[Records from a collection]
.....
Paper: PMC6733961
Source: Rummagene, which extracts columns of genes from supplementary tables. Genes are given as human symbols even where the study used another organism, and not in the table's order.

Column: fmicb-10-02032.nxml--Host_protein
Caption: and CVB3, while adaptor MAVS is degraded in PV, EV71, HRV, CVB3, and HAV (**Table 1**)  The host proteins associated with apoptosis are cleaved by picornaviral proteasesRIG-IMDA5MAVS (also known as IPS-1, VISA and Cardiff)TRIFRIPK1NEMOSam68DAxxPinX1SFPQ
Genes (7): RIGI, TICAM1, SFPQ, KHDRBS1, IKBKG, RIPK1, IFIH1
.....
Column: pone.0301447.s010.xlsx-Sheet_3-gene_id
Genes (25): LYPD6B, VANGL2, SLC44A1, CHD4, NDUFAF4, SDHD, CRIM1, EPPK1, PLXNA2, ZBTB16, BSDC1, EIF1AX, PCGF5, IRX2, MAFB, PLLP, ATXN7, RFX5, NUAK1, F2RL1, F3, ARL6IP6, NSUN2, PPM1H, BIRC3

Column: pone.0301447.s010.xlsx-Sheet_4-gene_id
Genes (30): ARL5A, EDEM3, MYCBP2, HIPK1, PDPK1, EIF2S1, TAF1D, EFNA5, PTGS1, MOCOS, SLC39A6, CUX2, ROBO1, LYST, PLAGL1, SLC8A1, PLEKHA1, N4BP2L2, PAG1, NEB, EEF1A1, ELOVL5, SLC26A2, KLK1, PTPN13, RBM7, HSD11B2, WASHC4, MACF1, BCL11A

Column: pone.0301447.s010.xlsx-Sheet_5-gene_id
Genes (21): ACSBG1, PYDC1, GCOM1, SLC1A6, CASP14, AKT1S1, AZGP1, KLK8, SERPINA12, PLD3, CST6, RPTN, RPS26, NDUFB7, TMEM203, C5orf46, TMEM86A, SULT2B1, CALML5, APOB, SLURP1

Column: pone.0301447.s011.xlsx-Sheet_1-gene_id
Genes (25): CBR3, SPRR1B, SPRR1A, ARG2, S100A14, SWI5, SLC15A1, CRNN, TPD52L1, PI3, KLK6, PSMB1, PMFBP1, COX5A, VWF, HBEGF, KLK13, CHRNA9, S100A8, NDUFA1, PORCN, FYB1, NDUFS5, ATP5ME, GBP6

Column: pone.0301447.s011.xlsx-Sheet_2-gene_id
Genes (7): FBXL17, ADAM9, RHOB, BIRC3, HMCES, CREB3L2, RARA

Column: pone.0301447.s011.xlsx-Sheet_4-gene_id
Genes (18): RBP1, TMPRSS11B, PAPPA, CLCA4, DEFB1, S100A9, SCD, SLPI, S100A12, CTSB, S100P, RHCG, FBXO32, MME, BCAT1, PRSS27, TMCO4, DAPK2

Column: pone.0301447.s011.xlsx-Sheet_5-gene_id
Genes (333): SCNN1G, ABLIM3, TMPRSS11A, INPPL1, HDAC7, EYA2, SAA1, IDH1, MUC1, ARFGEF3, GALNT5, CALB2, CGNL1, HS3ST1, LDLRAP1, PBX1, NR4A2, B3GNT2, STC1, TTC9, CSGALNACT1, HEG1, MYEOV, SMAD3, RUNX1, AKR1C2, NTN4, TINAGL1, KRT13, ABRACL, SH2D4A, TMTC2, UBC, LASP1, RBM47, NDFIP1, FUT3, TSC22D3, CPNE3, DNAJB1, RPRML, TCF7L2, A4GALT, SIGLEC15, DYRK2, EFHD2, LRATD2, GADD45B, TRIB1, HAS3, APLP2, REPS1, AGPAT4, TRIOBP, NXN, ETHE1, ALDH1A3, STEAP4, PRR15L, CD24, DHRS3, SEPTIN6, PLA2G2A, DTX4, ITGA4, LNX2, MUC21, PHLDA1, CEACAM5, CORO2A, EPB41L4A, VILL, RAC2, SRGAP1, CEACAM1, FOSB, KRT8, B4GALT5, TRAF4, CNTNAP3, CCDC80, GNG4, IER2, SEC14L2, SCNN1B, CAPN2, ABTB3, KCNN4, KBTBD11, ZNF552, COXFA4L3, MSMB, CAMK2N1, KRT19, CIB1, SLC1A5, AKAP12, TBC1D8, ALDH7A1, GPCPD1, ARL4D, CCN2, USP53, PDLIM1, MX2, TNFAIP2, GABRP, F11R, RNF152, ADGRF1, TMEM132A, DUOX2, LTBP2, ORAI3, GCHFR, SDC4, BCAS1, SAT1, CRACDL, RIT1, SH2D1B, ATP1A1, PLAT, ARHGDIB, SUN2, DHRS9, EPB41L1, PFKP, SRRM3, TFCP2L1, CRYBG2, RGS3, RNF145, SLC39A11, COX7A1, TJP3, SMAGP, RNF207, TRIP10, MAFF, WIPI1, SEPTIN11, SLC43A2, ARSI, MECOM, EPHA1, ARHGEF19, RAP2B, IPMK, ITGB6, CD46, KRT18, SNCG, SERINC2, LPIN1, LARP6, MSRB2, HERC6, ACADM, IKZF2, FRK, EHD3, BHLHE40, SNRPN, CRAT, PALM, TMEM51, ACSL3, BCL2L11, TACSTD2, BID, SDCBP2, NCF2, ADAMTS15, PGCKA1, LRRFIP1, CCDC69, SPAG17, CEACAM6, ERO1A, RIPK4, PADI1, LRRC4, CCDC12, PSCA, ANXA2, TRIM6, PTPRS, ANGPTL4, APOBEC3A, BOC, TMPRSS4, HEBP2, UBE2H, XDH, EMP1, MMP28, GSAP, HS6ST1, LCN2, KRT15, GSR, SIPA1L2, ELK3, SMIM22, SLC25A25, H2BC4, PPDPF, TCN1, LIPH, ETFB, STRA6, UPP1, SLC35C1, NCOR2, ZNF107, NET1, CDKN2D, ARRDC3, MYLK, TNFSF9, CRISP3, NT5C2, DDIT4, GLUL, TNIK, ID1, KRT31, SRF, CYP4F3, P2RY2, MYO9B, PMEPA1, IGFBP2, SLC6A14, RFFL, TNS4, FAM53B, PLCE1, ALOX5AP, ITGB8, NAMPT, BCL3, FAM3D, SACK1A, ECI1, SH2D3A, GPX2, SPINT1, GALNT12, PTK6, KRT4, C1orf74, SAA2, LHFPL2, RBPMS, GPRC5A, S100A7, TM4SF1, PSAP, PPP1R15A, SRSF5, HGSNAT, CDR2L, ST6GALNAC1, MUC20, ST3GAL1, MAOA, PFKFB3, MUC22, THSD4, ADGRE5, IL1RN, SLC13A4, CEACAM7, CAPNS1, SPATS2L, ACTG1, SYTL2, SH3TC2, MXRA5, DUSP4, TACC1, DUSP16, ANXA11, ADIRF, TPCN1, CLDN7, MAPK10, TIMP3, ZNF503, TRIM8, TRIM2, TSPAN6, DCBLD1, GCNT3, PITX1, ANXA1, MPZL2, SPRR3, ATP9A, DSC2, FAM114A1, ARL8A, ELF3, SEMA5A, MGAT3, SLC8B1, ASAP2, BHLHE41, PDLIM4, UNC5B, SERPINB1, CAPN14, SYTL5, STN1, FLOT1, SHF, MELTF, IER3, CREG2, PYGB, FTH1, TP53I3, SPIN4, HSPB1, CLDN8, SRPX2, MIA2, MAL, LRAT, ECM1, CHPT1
.....
_About this task:_ All that is wanted is a faithful reproduction of the line above with "Paper: PMC6733961", the line with "Genes (7): RIGI, TICAM1, SFPQ, KHDRBS1, IKBKG, RIPK1, IFIH1", and every line in between.

_Exercise answer:_
Paper: PMC6733961
Source: Rummagene, which extracts columns of genes from supplementary tables. Genes are given as human symbols even where the study used another organism, and not in the table's order.

Column: fmicb-10-02032.nxml--Host_protein
Caption: and CVB3, while adaptor MAVS is degraded in PV, EV71, HRV, CVB3, and HAV (**Table 1**)  The host proteins associated with apoptosis are cleaved by picornaviral proteasesRIG-IMDA5MAVS (also known as IPS-1, VISA and Cardiff)TRIFRIPK1NEMOSam68DAxxPinX1SFPQ
Genes (7): RIGI, TICAM1, SFPQ, KHDRBS1, IKBKG, RIPK1, IFIH1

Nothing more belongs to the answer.